Maybe her preferred treatment will work. Maybe it won't. But definitely she's on her own paying for it.

Fighting cancer is a challenge all its own. Nobody needs a house fire.

"I'd taken a sleeping pill," she recalls about the night last July,"and I was thinking, 'why is this not working?' Then I hear popping sounds and thought my next-door neighbor was out shooting off more fireworks."

But it wasn't her neighbor. It was her house burning.

She and her husband, her son and his baby made it out alive. But now they had no home.

Over the next few weeks, however, dozens of volunteers combed through everything in the house, saving what they could before reconstruction.

"I'm feeling amazingly blessed," she says. "We've had so many miracles come out of this, I can't tell you. Just the help cleaning our house. We got the whole thing down to the studs."

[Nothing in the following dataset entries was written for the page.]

SR_BR (itsamit/BovineGut): Taurine and hypotaurine metabolism
Organism: an organism or community that the file does not name
5 reactions and 6 genes.
The model file names no subsystems; reactions are grouped by the subsystem or pathway that their identifiers have in BiGG, VMH, KEGG or MetaCyc.

reaction | equation | compartment | EC | gene rule | PMID
rxn01231_c0sr: 3 Sulfo L alanine carboxy lyase taurine forming | L-Cysteate + H+ ⇌ CO2 + Taurine | c0sr | 4.1.1.-, 4.1.1.15, 4.1.1.29 | fig|6666666.1104745.peg.694 or fig|6666666.1104745.peg.1553 | -
rxn01233_c0sr: Taurine:2-oxoglutarate aminotransferase | 2-Oxoglutarate + Taurine ⇌ Sulfoacetaldehyde + L-Glutamate | c0sr | 2.6.1.55 | fig|6666666.1104745.peg.1816 | -
rxn00225_c0br: ATP:acetate phosphotransferase | Acetate + ATP ⇌ Acetylphosphate + ADP | c0br | 2.7.2.1, 2.7.2.15 | fig|6666666.1104739.peg.159 | -
rxn00173_c0br: acetyl CoA phosphate acetyltransferase | Phosphate + Acetyl-CoA ⇌ CoA + Acetylphosphate | c0br | 2.3.1.8 | fig|6666666.1104739.peg.158 | -
rxn14301_c0br: L-arginine:taurine amidinotransferase | L-Arginine + Taurine ⇌ Taurocyamine + Ornithine | c0br | 2.1.4.1 | fig|6666666.1104739.peg.395 | -

Genes: fig|6666666.1104745.peg.694, fig|6666666.1104745.peg.1553, fig|6666666.1104745.peg.1816, fig|6666666.1104739.peg.159, fig|6666666.1104739.peg.395, fig|6666666.1104739.peg.158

The family has spent the last six months in either a hotel or a townhome, but they hope to move back to a rebuilt home next month.

Kay Hartzell acknowledges she's not feeling as well lately. "But I don't want to spend my days being miserable and be awful to be around," she said. "Yes, I'd like to stick around longer, but there's no sense in being a pain in the butt about it. Don't get me wrong; I have my days."

She also has her friends, who are planning on a fundraiser next month in Lakeville to raise money for her fight.

For now, she's been funding it with money from selling land her father and mother left her. "It was the one thing I thought I would hand down to my kids," she said, "But they're, like, 'no, we'd rather have you.'"

"She was struggling with that a lot," her daughter, Carrie Rademacher, says of the money issue. "Her whole search for finding a way to beat cancer, it's not just for herself. She wants to find an affordable way for everyone."

"If it can pay for three or four treatments, it would be awesome," Kay Hartzell says, when asked about the benefit's goal.

"The only thing that keeps us afloat is faith," she says. "And my husband has uber amounts of it. He just trusts that God is going to take care of everything. I know he comes close to breaking sometime."